• PROBLEM STATEMENT
Look for the word "complex" in the data below, and copy every line that holds it.

━━━━━━━━━━━━━━━━━━━━

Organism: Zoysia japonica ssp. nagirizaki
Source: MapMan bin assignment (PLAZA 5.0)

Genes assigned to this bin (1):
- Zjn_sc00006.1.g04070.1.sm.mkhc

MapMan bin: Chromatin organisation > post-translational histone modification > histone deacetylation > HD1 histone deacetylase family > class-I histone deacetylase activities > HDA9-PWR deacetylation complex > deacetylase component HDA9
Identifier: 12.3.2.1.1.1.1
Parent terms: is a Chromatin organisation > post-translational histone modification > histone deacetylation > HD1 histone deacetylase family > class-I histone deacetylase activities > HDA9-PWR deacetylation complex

━━━━━━━━━━━━━━━━━━━━

• REPLY TO THE EXERCISE
MapMan bin: Chromatin organisation > post-translational histone modification > histone deacetylation > HD1 histone deacetylase family > class-I histone deacetylase activities > HDA9-PWR deacetylation complex > deacetylase component HDA9
Parent terms: is a Chromatin organisation > post-translational histone modification > histone deacetylation > HD1 histone deacetylase family > class-I histone deacetylase activities > HDA9-PWR deacetylation complex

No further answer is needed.